На берегах горного озера

   Неожиданная смерть Зиновия Серапионовича Баландина была тяжёлым ударом для его товарищей, жестоким испытанием их мужества, воли и решимости. Белопольский с тревогой наблюдал за членами экспедиции, опасаясь, что трагическая развязка первой по существу попытки проникнуть в тайны планеты подорвёт в них веру в их общее дело. И с глубоким чувством удовлетворения и гордости убедился, что все девять участников космического полёта на высоте положения.
   Никто не упал духом.
   Ровно в полночь на опушке леса звездоплаватели опустили в глубокую яму стальной гроб, изготовленный Князевым из запасных плит. Могилу тщательно сравняли, чтобы венериане не смогли обнаружить её. Земля Венеры сохранит тело до следующей экспедиции.

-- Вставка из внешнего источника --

BRIX1, ELP5, TRIAP1, PRPF38A, LTO1, SRSF2, XRN2, POLE, SOD1, DDX56, GINS4, NOP58, PPP4C, LRR1, TAMM41, PAK1IP1, TOP3A, RPL24, POLR2B, WBP11, PDRG1, EIF4A1, MVK, TOMM22, SRSF3,
ACTL6A, NUP133, ALDOA, DHX33, DDX49, MTBP, RPLP2, CDC27, NACA, ECD, POLR2J, URB1, CCT4, CCNA2, BUB1B, ZMAT2, TANGO6, PRMT1, CRNKL1, MED8, RFC2, COPB1, TONSL, CDC7, MIS18A,
GGPS1, RPL3, EIF3CL, PSMG4, POLR1A, ATP6V0B, ISCU, YJU2, UBTF, RPS15A, SSRP1, CDT1, SDE2, RPS29, ANAPC11, ECT2, CKAP5, ELP3, ATP6V1G1, INTS9, SRP54, GTPBP4, PIK3C3, SF3B5, ATP6V1A,
CIAO1, RSL24D1, RPS16, PWP2, GPN2, SNU13, BUD23, ACTR8, DDX47, RPL8, USP5, PRIM1, GEMIN5, TIMM10, CENPN, PPP1R12A, SPC24, PSMB5, NUP93, HEATR1, POLR2C, SNRPG, NUF2, RAD51, NCAPH2,
CTCF, SNRPD2, PCBP2, RSL1D1, ELP1, NFS1, NAE1, RPLP0, PPP2R1A, PSMA7, WNK1, CDK9, THAP1, RPL32, PLK1, UBL5, CLTC, POLR2D, POLD1, RPS13, DHX8, NELFB, CCT2, ORC6, COPS5,
GTF2A2, TCP1, ARL2, CSE1L, UBA3, SUPT6H, NOP10, PSMG2, PRELID1, URM1, CARS1, U2AF1, AHCTF1, TUT1, CDC5L, IMP4, CFLAR, POLR2G, CDC20, NOL9, FAU, DNM2, GTF2B, SPOUT1, COPS6,
ARIH1, MDN1, PLK4, MRTO4, SRSF7, ERH, OSGEP, CPSF4, COPS3, AFG2B, CWC22, U2AF2, METTL14, POLR1B, SACM1L, INTS3, RPL19, GRWD1, CHD4, CNOT3, INCENP, SEC61A1, EXOSC5, TRAPPC3, RANGAP1,
RPL18A, LSM7, DPH3, CPSF1, MTREX, WDR75, UTP20, NMD3, CRKL, COPG1, HARS1, RBMXL1, CHAF1A, PRPF38B, CDC23, CPSF3, ATP2A2, IARS1, HMGCS1, CDIPT, TBC1D3H, ALG14, MCM7, MARS1, USP36,
TAF6, GPN3, NAA50, CENPW, MED4, CHMP6, EIF4A3, ZPR1, SNAPC2, RPS8, DCTN5, RPS28, POLD3, PPP2CA, WDR74, CTDP1, RPL31, THOC7, PDCD2, TUBGCP2, RPP40, PRELID3B, SNRPA1, RBM8A, ELOB,
NOC4L, FCF1, POLE2, LSM8, GSPT1, RABGGTA, RRP12, RPS19, PSMD3, PSMB2, TINF2, WDR77, IPO9, TAF1C, RAE1, PFN1, COPZ1, PFDN6, TLN1, PES1, DYNC1I2, WDR7, POLR1C, ABCE1, PCID2,
RPL13, AP2S1, DYNC1H1, GEMIN6, DHX15, SNW1, EIF3D, PSMD13, UPF2, EBNA1BP2, TRAPPC11, PGS1, NOL6, GAPDH, TTC27, RBM14, ARMC7, RBM25, RPF2, RPAP1, CHMP3, SNRNP70, CSNK2B, SLC39A7, CHCHD4,
HAUS1, TRRAP, NUP85, PDCD11, AP2M1, CLNS1A, CIAO2B, SLU7, SRP14, FBL, CNIH4, DDX41, RBBP5, ESF1, PSMC3, HSPA5, TXN, TFRC, WDR5, ELL, WDR3, EIF1AD, SBNO1, SYMPK, CTU2,
POLR1E, NAA15, GINS3, EXOSC10, NOC3L, DDOST, YKT6, NUTF2, ZMAT5, RTCB, SMG6, EIF2B1, UPF1, ISY1, NUS1, GTF3A, PPP6C, FBXO5, KIF23, RPS25, SASS6, RPS27A, SNRPC, RPS24, CRCP,
NOP9, RPS18, TBL3, LONP1, ZNF830, LETM1, PRMT5, RPL17, EPRS1, EXOSC6, RBBP8, HDAC3, EIF3B, EIF5, PMPCB, SRRM1, TBCB, PYROXD1, PHB2, PRPF6, PSMC5, RPA3, MAGOH, IPO11, CENPK,
LSM3, TIMM44, MTOR, FOXD4, CDC6, MIS18BP1, KANSL3, NDOR1, SNRNP35, RPL27A, SHQ1, IPO13, CMTR1, NIFK, PPAN, CFAP298, POLR2K, AURKA, PAM16, MAD2L1, WARS1, ELP2, GTF2E2, TIMELESS, NCAPD3,
RPP14, RBBP6, SLC7A6OS, KAT8, ELAC2, NCBP1, NXF1, DAD1, UBAP1, NAT10, EIF5A, KTI12, INTS5, SPC25, RPL26, HYOU1, CDC73, RPL35, CEP43, PSMD11, EIF3E, DCTN6, RPA2, GTF2H4, PHB1,
SCAP, STX5, NSF, RPL37A, RMP64, EXOSC2, NSA2, ERCC2, CHMP7, KIN, WDR55, MED18, ILF3, TMA16, TMEM258, RPL36, MCM2, INTS1, RFT1, SEH1L, NPLOC4, SON, DHPS, SNRNP27, ANAPC2,
OIP5, MOCS3, VRK1, CRLS1, SF3B1, ABCF1, NCAPG2, MYH9, GTF2E1, HSPE1, PCBP1, IMP3, CHMP5, NSMCE1, DDX59, RBM19, HNRNPC, SUPT5H, CDC37, NAA20, UTP3, RPS17, TOMM40, TUBGCP4, NOB1,
SCFD1, RPS12, SAP30BP, FIP1L1, TSEN2, RFC5, DDX10, COPS4, CENATAC, NRF1, PRKRA, NOL12, EAF1, TRAPPC4, DMAP1, ZNHIT2, JAZF1, PMF1, RIOK1, PKMYT1, EIF3M, COPS8, CUL1, KRR1, PSMD1,
NAPG, EXOSC4, ALG2, NRBP1, PSMC6, VARS1, NVL, RPN1, IK, NCAPD2, EIF2B2, VHL, SART3, PTPN23, PSMG1, GMPPB, DR1, MFAP1, PPP2R3C, NLE1, WDHD1, SMG1, LARS1, GNL2, SNRPD3,
ANAPC4, ROMO1, DCTN2, TTK, EFL1, PSMC2, NAPA, TRAPPC5, CIAPIN1, THOC5, SF3A3, KRAS, SYS1, PSMG3, SNAPC1, TARDBP, MMS19, TFIP11, YEATS4, HAUS5, PRPF4, TPR, MPHOSPH10, SUPT16H, TNPO3,
TELO2, ZCRB1, DDX24, POLR2H, DARS1, USPL1, LSM6, CINP, SRSF1, TICRR, NDC80, ATP6V1E1, FNTB, TPRKB, MVD, EFTUD2, DNAAF10, CHERP, NOP16, RRS1, NUP98, PSMD2, SYF2, CEBPZ, LTV1,
CPSF2, RPAP2, ZNF559, PPP1R10, POLR2F, RPS15, ATF4, RBBP4, MYBBP1A, MCM6, NUBP2, XRCC3, ACTR2, PPP1R11, POLR1H, UBA2, NUP88, PAXBP1, RPL23A, TRAPPC8, RIOK2, BANP, GRPEL1, DDX51, PRPF3,
NUP205, COPE, EEF1A1, STIL, INTS7, SAP18, DIS3, BRD4, SNF8, SMC3, EEF1G, BMS1, CCT8, MCM4, AFG3L2, VMA22, SF3B2, TAF7, PSMB7, RAD21, RBM28, NUP62, RNMT, HINFP, KRABD5,
RRP1, NOP14, RPL38, TTC4, RTTN, PLA2G10, PKM, CACTIN, DCTN3, CCDC86, EXOSC7, SLC7A1, NUBP1, H3C15, RTF2, FLII, DENR, MIS12, MAT2A, SMG5, AQR, RPL7A, HJURP, MED6, IPO7,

   Нормальному и здоровому человеку не свойственно думать о смерти. Возможность её как-то невольно не учитывается, забывается. И при подготовке экспедиции на сестру Земли никто не предусмотрел, никто не подумал о том, что будет делать экипаж корабля в случае чьей-нибудь гибели. Никаких средств сохранить тело до возвращения на Землю не было. Положить тело умершего товарища в холодильник вместе с образцами фауны и флоры Венеры казалось им кощунством. Пусть лучше тело Баландина ждёт следующей экспедиции, которая доставит его на родину, так же, как ждёт этого тело Орлова на Арсене.

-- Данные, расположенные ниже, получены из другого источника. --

Gene list: ARID2
Species: Homo sapiens
Database: Harmonizome dataset LINCS L1000 CMAP CRISPR Knockout Consensus Signatures
Description: AT rich interactive domain 2 (ARID, RFX-like). ARID2 is a subunit of the PBAF chromatin-remodeling complex (see BAF180; MIM 606083), which facilitates ligand-dependent transcriptional activation by nuclear receptors (Yan et al., 2005 [PubMed 15985610]).[supplied by OMIM, Mar 2008] (NCBI Entrez Gene Database, 196528)
Link: https://ncbi.nlm.nih.gov/gene/196528
Set type: gene perturbation
Association: gene-gene associations by differential expression of gene A following perturbation of gene B
Measurement: gene expression by L1000 assay

Increased expression (250):
TCTA, ADO, PLAT, SNAI2, DUSP5, CHST2, RPS4Y1, MAF, OLFML2A, TSPAN7, KDM5D, FN1, EIF1AY, PLAU, TMEM158, TIMP3, TRIB2, PTGS2, FBLN1, CREB3L2, TGM2, PHLDA2, JAG1, KRT15, TM4SF1,
NID2, PTN, TGFBI, RGCC, EGR2, TBX3, SERPINA1, EPB41L3, COL6A3, SFRP1, EMP1, CDC42EP3, NID1, RELB, NEAT1, PTGER4, GPX2, RNF19B, XPO7, COL5A2, DYNLL1, GABRP, FRZB, AKR1B1, GADD45A,
IGFBP5, NOTCH1, PMP22, CXCL13, SLAMF7, KRT17, SIK1, SERPINF1, COL14A1, DNAJA3, SLC7A1, MID1, GBP1, RTN2, PDZRN3, PDGFRB, A2M, AKT3, PIK3CA, MXRA5, IGFBP6, CHIC2, FSCN1, G6PD, SPATS2L,
GEM, SLC2A1, ZNF512B, PLA2G7, VCAM1, PLXNA1, ACO2, LIF, NES, FMOD, COL16A1, C3, KIAA0930, GSDME, GCLC, SLC16A1, GJA1, TGFBR3, CCDC86, MITF, IL1RN, CADM1, MAGEA3, MED22, HSPA2,
LHFPL6, CTSL, OGT, SELENBP1, SLC3A2, IGF1, TUBB2A, SORBS2, PDE4DIP, MUC5B, GRAMD4, MMP7, XCL1, TLK2, WFDC1, MMP1, LAMA4, XAF1, GZMA, KRT6B, NCAM1, ADARB1, VSNL1, PFN2, SETBP1,
SAT1, CMAHP, EFNB2, ADGRF5, AVIL, LAMB1, PLPP1, LEF1, P3H2, FABP5, ZEB2, SPON2, SCPEP1, LXN, CCL4, PTK2B, COL7A1, EHD2, HPGD, PLXND1, CKM, COLEC12, CHAC1, BMP4, CAVIN3,
IER5, PLS3, DDX3Y, TMEM176B, RAI14, SOX9, FLT1, KLF4, INHBB, PTPN7, AKR1B10, MFHAS1, CD38, LIPG, LGALS3BP, KRT6A, CHGB, KRT14, COL15A1, HS2ST1, TNFAIP6, SUSD6, GPNMB, ADCY7, SLC20A1,
PRR5, TIMM17B, KCNS3, SLC25A4, HK2, LAMC1, PGF, CXCL1, NDNF, BGN, CXCL3, DKK1, RUNX3, MSMB, GSN, NPY1R, SPATA20, RNASE1, HIC2, IDO1, TLE4, NAA15, H1-2, MICAL2, PTGER2,
LAMB3, OBSL1, PARP12, CD248, TNFRSF21, MICAL3, MARCHF3, GIMAP6, PPP1R15A, CNN3, FRY, MBNL2, PKP1, DHCR24, DNAJB2, NR4A2, MAP4K5, RASL12, LGALS2, PRPS2, MKNK1, COL4A5, SFRP4, ALDH1A2, SLC7A5,
MED13, NT5E, ITGB2, HEPH, INHBA, CDC20, PRAME, SLC39A14, HBEGF, IGFBP4, LGR5, WSB2, ADD2, ZCCHC8, FABP4, IRS1, GOLIM4, PIR, CX3CR1, FXYD3, RHOBTB3, FKBP1B, COL5A1, PDGFRL, FNDC3B

Decreased expression (250):
WASHC4, HSPB1, ANXA3, TIMM22, SORL1, SSBP2, EMX2, NPTX2, HACD3, SLC1A1, STXBP2, SPRED2, GUK1, UGP2, MAP7, BLNK, CNPY3, MT1X, ESR1, CD52, VNN1, CLU, RFC2, ADD3, CRIP1,
CCNG1, NNMT, ETNPPL, SLC12A2, MT1F, MS4A3, CYBA, CHEK1, ALDH2, H2AZ2, MT1M, IRX5, WFDC2, MT1H, FKBP5, GRB14, RPS14P3, BAALC, DNTT, FOLR1, POLR2D, EVI2A, TXNIP, STAT3, SPC25,
PPP1R3C, GCA, SHTN1, MT1HL1, SLC35A3, HEBP2, ERBB4, ARMCX2, TPM4, AURKB, HAL, F2RL1, PLIN3, TCEAL2, TFDP2, MECOM, RAG1, SERF2, RAB25, GCHFR, ATP5MG, ATP5MC2, GALNT6, CXCL12, HBB,
MYBL2, LILRA2, SC5D, MYB, CD164, EPCAM, DAZAP2, ERGIC3, ZNF423, ITGAE, FOXG1, MYCN, RPA3, ZNF91, PECR, MGAM, RHOB, OSBPL8, GRAMD1C, TRAM1, RSL1D1, PERP, RAD54B, S100P, BST2,
GABRB1, CCNC, BID, BCAT1, GFUS, CRP, AZIN1, CRK, DHTKD1, EEF1D, POLR2I, SCGB2A2, ALDOB, FCER1A, IFITM2, NAT1, SELENOW, EPB41L4B, SYBU, AOX1, GPSM2, DCPH1, GINS2, TMT1A, CCNE2,
THBS4, RMND1, LEFTY1, CST3, OAZ1, SCGB1D2, PRKACB, DSTN, CDC42, SLC3A1, MNAT1, GNAQ, SCGB2A1, THEMIS2, SIGIRR, ZNF165, FBXO11, SLC38A1, SNRPG, MT1G, E2F8, CLC, YIPF5, IQGAP2, BSPRY,
PUM2, UCP2, SRP9, CLDN3, EIF5A, MGLL, ELANE, SKAP2, PDZD2, TMBIM6, ARHGAP29, AQP9, FAM107A, RAB11FIP1, ZSCAN31, GPR37, F3, NSA2, ASCL1, VAMP8, HMGCS2, HYOU1, HAMP, COX7A2L, ERBB3,
LEPR, MOCS2, GLTP, ENY2, MLF1, ZSCAN16, ATP5F1E, LSM3, LCN2, OSMR, XRCC5, MT1E, CYP2E1, FTO, RETREG1, MT2A, LAGE3, CALML5, MPO, DOK5, GFRA1, IFITM1, IER3IP1, FGFR1, ORC4,
PTGES3, RAB4A, CARMIL1, MYO5C, CCN6, WBP1L, RAD51, TAGLN2, UBE2E3, MSLN, SELENOT, SHMT1, ITM2C, FBXO5, GPX3, CGRRF1, PAX6, CENPN, DHDDS, C3orf52, DLST, PSMC3IP, BMP7, GNPTAB, NPC2,
PCNP, IL6ST, PRPF40A, POLR2L, PHACTR4, PSMD5, EDN3, YME1L1, ZHX2, PEX3, LIN28A, TRIM9, QPRT, DSCC1, MAT2B, GNAI2, MED6, ZNF93, MRPS16, GSTO1, MED28, PCK1, DLGAP5, CORO1C, BRINP3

   Похоронив Зиновия Серапионовича, звездоплаватели с удвоенной энергией взялись за работу под общим руководством Пайчадзе, который заменил профессора на посту начальника научной части экспедиции. Времени оставалось совсем мало.
   Быстро и незаметно проходили часы и «сутки» ночи. Напряжённый труд помогал забыть не человека, а горе, причинённое его смертью.

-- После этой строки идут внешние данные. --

LJP005 MCF10A 24H-radicicol-0.37
Homo sapiens, Enrichr library LINCS L1000 Chem Pert

Set type: genes differentially expressed after treatment with a drug or compound
Resource: https://clue.io/

Up-regulated or higher (162):
ABHD4, ACKR3, ACTG2, ADGRG1, ADIRF, AGR2, AHNAK, AKR1C2, ANXA4, AQP1, AQP3, ARL6IP5, BASP1, BBX, BCL6, BNIP3L, BTG1, C3, CALCOCO1, CAPN1, CBLB, CD59, CDKN1A, CFB, CFD,
CFLAR, CLU, CMAHP, COL21A1, CRYAB, CTSD, CYFIP2, CYP4B1, DDR1, DEFB1, DHRS3, DNAJB2, DSP, EAPP, EFEMP1, EFNA1, FAM13B, FBLN1, FGG, FOXC1, FXYD3, GAA, GABARAPL1, GATA3, GOLGB1,
GPNMB, GSN, GSTZ1, GUSBP3, H2AC6, H2BC12, H2BC5, HEY1, HLA-E, HSPB8, ID2, ID3, ID4, IFI27, IFI6, IFITM1, IGFBP5, IGFBP6, IRF9, ISG15, ITGB4, KDM3A, KIF2C, KRT13, KRT15,
KRT19, KRT5, KRT7, KRT8, KYNU, LAMB2, LAMP2, LGALS3BP, LITAF, LRRC1, LTBP1, LXN, MCAM, MME, MT1F, MUC1, MVP, MX1, NEBL, NMRK1, NOTCH1, NOTCH3, NR3C1, NRCAM, NUPR1,
OBSL1, ORAI3, P4HTM, PBXIP1, PDCD4, PDLIM1, PERP, PIK3C2B, PIK3R3, PLCB1, PLPP1, PLXNB2, PNRC1, PPL, PROM1, PRSS23, PTPN13, RARRES1, RASGRP1, RGS5, RPL31, S100A4, S100P, SCGB1A1, SCNN1A,
SELENBP1, SELENOP, SH3BGRL, SIK1, SLC16A4, SLC1A1, SLC6A8, SMPDL3A, SPINT1, SPTSSA, ST6GALNAC2, STC1, STOM, SULF1, SULT1A1, SYNE2, SYNPO, TACSTD2, TFPI, TMT1A, TNFSF10, TP53, TPM2, TRIM22, TRIM29,
TSC22D3, TUBA1A, TXNIP, UBE2H, UCP2, VCAN, VWA5A, WDR45, WDTC1, XIST, YPEL5, ZNF91

Down-regulated or lower (118):
ANP32E AURKB BDH1 BIN1 BIRC5 BOP1 CCNA2 CCNF CDC25A CDC6 CDC7 CDCA4 CENPU CEP55 CLGN CSE1L DBF4 DDAH1 DNAJC9 DSCC1 DTL DUSP6 ECI2 EGR1 EGR3
EIF4EBP1 EIF5 EMG1 EREG ETV1 EXOSC9 EZH2 FEN1 FOSL1 FOXM1 GAL GINS1 GINS2 H4C3 HBEGF HMGA2 HMGB2 HOMER2 IPO5 KIF18B LAMP5 LBR LMNB1 LTF MAD2L1
MAK16 MCL1 MCM10 MCM2 MCM4 MCM5 MCM6 MTHFD1 MYBL2 MYBPC1 NAV3 NPM3 NPY NRG1 ODC1 PARP2 PCSK1 PHLDA1 PHLDA2 PLK1 PNP POLE2 POLR3G PRIM1 PRSS3
PTX3 RAD51AP1 RANBP1 RFC2 RFC3 RFC4 RFC5 RPL38 RRM2 SERPINE1 SERPINE2 SLC20A1 SNAP25 SNRPB SNRPE SPC25 SPDL1 SPRY2 SPRY4 SRM STEAP1 STMN1 STX1A SUPV3L1 SUV39H1
TACC3 TDO2 TIPIN TMEM158 TMEM97 TMPO TPX2 TRIP13 TSC22D2 TUBB TYMS UAP1 UPP1 USP1 VRK1 WSB2 ZFP36L1 ZWINT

   Несколько раз экипаж корабля наблюдал волшебное полярное сияние Венеры. Они жалели, что на Земле не увидят всю несравненную красоту этого зрелища. Заснятая Второвым киноплёнка могла дать только слабое представление об этой фантасмагории красок.
   Чем ближе к утру, тем слабее и реже появлялись эти сияния.
   Общение с венерианами совершенно прекратилось. Только раз жители озера явились к кораблю целой толпой, «человек» в сто. Около часа они простояли у опушки леса, очевидно рассматривая звездолёт, но не подошли к нему ближе.
   Константин Евгеньевич был убеждён, что люди снова встретятся с ними у горного озера, куда венериане хотели перетащить своих пленников.
   Все обстоятельства пребывания Белопольского и его спутников в подземном городе, а также встречи вездехода на лесной просеке постоянно служили темой горячих споров.
   Романов высказал предположение, что венериане вовсе не собирались насильно переправить пленников к горам, а просто предложили им самим сделать это. Белопольский долго не соглашался с таким выводом, но в конце концов и сам стал иначе понимать весь «немой» разговор, происшедший в пещере.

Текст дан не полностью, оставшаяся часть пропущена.